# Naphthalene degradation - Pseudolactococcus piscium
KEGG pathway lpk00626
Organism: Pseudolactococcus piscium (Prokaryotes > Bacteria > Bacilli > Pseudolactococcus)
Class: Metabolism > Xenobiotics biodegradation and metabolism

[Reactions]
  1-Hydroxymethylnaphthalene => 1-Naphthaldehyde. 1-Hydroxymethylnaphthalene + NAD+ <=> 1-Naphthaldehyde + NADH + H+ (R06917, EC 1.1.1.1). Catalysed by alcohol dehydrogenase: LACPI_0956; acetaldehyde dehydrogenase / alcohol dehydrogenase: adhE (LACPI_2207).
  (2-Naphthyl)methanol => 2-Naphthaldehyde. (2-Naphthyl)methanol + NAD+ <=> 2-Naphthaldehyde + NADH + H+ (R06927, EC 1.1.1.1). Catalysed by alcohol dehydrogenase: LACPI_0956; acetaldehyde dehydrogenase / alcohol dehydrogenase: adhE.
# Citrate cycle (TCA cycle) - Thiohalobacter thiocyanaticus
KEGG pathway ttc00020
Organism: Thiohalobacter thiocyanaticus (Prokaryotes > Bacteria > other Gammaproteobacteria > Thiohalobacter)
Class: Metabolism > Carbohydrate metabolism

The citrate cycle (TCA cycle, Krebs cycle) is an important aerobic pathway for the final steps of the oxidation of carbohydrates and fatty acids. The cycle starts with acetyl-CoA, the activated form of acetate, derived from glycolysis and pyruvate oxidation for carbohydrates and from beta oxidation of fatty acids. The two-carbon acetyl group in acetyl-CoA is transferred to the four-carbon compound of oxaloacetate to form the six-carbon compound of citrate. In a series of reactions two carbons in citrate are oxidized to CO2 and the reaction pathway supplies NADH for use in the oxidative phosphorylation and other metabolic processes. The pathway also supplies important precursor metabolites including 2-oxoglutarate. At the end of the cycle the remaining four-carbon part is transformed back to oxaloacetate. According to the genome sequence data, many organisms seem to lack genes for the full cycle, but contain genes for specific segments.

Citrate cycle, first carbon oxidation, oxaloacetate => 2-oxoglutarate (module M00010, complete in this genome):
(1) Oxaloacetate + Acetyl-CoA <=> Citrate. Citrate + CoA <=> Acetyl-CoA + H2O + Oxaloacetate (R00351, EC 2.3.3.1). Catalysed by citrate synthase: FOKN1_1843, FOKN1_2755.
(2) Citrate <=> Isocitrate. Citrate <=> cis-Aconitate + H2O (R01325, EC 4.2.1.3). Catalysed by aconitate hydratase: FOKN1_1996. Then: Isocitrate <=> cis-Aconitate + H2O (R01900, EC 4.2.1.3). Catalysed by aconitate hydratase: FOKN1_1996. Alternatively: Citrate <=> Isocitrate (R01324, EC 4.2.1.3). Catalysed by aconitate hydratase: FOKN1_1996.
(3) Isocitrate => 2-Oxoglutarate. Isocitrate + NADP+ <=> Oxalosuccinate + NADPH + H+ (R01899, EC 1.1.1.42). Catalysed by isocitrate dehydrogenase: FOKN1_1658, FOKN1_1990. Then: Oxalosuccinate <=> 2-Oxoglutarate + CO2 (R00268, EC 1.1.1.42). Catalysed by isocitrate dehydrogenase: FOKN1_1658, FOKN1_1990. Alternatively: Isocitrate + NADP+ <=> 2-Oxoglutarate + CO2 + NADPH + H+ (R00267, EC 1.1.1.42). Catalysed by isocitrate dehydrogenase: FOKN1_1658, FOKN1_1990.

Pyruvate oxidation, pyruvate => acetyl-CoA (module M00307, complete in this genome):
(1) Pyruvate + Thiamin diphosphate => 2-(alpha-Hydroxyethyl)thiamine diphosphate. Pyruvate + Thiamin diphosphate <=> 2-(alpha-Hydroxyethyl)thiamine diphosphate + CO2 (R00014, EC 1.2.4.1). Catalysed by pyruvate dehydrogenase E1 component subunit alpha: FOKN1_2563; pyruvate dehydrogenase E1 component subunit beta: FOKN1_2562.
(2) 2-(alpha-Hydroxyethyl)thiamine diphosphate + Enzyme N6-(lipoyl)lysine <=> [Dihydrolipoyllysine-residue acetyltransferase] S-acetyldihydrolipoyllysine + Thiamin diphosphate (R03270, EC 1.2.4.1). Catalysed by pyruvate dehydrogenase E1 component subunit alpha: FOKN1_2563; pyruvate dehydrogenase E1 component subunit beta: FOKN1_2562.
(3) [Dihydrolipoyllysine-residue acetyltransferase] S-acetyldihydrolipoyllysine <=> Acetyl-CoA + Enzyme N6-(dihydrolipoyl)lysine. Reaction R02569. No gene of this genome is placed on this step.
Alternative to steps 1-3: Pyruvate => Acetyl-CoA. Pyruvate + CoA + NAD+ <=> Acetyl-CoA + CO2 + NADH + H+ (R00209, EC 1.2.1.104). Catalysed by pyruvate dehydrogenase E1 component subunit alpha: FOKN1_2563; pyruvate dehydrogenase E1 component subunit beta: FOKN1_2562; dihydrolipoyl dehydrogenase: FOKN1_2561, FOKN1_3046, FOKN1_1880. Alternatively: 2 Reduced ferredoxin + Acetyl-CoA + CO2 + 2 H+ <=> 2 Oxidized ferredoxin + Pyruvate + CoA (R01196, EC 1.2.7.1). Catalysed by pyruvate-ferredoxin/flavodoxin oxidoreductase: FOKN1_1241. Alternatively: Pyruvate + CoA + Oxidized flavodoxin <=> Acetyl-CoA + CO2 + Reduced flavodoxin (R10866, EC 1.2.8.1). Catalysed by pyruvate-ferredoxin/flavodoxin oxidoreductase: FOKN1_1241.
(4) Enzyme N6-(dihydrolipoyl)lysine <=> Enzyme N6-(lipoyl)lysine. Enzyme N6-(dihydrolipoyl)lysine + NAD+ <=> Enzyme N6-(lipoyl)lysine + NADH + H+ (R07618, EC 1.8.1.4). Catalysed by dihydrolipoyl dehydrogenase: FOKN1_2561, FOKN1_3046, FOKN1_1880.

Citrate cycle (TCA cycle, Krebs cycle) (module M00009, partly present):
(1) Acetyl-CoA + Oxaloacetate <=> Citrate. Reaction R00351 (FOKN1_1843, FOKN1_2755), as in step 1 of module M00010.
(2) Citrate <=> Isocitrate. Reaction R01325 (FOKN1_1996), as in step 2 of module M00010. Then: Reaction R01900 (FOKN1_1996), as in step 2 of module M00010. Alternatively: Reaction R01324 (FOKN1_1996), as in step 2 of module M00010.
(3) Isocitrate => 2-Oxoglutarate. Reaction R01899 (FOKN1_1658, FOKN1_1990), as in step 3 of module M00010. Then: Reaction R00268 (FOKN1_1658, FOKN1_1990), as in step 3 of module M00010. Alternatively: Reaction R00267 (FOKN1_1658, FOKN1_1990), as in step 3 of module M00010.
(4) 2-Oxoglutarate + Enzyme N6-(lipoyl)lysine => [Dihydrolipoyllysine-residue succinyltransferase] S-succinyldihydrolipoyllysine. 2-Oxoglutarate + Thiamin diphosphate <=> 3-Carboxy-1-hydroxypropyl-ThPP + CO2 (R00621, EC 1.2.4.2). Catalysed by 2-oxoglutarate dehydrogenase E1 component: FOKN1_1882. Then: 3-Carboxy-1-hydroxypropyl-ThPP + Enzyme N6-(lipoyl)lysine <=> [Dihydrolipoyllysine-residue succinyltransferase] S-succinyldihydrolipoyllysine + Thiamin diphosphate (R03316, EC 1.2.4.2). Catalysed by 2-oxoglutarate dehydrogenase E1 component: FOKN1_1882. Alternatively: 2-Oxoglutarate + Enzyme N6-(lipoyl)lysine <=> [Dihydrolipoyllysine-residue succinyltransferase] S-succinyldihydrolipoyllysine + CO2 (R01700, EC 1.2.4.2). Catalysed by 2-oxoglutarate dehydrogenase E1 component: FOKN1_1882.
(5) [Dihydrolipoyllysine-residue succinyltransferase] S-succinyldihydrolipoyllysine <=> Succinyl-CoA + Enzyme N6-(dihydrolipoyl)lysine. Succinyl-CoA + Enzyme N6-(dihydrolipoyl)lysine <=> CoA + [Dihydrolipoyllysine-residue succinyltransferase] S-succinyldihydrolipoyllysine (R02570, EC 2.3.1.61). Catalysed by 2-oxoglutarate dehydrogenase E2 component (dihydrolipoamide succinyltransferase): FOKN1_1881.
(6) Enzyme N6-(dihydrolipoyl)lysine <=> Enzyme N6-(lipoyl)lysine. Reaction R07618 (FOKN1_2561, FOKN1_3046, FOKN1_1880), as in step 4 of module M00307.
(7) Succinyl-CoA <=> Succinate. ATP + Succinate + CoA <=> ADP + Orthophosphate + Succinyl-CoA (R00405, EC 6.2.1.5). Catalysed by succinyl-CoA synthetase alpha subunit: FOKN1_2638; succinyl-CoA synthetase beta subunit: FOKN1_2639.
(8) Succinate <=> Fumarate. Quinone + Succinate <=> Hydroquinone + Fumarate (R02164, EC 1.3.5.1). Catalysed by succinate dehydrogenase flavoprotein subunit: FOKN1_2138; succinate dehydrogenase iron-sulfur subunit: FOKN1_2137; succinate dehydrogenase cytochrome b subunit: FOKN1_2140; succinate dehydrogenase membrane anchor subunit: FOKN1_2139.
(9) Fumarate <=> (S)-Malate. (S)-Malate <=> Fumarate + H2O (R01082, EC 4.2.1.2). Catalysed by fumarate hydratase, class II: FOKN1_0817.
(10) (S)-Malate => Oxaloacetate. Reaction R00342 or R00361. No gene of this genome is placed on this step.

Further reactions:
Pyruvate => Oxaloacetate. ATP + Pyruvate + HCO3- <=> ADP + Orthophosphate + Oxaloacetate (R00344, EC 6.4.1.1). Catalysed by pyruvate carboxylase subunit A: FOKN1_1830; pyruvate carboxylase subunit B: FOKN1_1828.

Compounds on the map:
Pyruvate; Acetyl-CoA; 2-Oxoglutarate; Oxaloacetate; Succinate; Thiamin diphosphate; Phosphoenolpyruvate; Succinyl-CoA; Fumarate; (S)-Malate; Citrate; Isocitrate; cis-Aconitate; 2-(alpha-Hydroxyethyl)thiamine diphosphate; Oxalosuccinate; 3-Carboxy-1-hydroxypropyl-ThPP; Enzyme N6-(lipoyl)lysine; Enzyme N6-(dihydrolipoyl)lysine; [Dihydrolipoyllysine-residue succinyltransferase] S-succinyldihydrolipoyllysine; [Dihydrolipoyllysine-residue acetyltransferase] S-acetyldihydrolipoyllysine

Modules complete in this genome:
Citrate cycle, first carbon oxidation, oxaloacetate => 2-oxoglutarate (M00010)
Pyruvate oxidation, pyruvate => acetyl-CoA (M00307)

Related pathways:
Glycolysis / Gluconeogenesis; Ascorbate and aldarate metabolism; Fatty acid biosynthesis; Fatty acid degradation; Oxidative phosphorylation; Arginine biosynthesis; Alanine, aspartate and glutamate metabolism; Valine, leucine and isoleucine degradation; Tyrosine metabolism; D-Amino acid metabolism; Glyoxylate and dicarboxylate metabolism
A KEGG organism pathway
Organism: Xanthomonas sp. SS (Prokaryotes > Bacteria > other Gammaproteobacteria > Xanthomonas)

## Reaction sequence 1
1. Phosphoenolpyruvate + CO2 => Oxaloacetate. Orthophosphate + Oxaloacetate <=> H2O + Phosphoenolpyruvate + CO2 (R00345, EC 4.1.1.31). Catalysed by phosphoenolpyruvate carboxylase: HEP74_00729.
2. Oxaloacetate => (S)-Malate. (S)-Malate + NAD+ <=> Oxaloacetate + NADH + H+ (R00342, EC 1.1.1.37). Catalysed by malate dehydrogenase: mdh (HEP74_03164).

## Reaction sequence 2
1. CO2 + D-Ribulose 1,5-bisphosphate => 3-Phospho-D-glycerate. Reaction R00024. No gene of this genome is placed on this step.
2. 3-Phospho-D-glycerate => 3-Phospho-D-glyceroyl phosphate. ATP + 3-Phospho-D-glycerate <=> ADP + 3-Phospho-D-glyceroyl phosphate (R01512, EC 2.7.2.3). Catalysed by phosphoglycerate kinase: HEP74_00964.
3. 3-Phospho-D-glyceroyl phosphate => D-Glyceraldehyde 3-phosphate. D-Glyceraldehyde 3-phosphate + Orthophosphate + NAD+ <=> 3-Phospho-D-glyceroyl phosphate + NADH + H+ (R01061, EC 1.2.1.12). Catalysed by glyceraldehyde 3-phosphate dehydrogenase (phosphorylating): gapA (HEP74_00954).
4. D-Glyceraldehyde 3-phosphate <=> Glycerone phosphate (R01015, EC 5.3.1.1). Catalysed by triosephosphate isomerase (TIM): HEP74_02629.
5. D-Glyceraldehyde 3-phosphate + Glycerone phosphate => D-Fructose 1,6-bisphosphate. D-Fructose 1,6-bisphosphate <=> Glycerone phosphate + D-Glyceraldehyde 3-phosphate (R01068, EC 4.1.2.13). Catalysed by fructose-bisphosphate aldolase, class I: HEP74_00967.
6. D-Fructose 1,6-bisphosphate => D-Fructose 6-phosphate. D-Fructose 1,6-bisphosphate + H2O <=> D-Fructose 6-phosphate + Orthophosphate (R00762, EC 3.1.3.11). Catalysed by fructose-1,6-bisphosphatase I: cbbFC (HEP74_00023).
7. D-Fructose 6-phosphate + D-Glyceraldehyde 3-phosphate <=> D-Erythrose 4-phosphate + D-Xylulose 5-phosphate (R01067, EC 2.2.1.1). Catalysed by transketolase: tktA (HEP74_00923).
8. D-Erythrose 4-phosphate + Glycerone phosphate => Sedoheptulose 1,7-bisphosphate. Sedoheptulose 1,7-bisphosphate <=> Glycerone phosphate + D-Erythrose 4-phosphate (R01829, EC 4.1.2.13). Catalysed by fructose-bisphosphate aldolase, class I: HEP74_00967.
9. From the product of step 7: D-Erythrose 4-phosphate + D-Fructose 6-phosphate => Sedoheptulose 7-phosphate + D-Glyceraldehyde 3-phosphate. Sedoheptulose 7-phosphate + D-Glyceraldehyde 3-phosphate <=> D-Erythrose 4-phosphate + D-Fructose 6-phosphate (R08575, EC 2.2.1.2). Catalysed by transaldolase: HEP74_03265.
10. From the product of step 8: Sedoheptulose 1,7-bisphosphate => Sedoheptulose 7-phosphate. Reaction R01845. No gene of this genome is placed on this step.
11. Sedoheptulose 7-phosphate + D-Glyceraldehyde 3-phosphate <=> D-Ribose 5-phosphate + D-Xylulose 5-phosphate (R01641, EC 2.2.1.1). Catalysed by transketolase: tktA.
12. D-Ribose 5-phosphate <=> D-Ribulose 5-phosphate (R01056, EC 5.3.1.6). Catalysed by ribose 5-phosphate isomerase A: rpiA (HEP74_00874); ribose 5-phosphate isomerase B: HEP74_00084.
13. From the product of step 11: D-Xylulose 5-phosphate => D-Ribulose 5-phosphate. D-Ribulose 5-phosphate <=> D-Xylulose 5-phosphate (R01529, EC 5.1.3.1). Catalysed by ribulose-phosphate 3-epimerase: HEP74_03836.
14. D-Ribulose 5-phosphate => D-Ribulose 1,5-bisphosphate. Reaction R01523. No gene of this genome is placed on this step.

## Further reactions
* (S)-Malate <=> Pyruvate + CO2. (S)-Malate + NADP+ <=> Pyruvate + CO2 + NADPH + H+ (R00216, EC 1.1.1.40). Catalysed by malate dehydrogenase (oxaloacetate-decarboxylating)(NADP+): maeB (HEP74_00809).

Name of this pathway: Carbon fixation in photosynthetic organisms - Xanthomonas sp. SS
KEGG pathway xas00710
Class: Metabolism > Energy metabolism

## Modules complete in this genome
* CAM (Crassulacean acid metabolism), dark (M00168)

********************

Nothing but the lines from the top of the entries above through the line with "[Reactions]" should be set down, each exactly as written.

**Solution to the problem:**
# Naphthalene degradation - Pseudolactococcus piscium
KEGG pathway lpk00626
Organism: Pseudolactococcus piscium (Prokaryotes > Bacteria > Bacilli > Pseudolactococcus)
Class: Metabolism > Xenobiotics biodegradation and metabolism

[Reactions]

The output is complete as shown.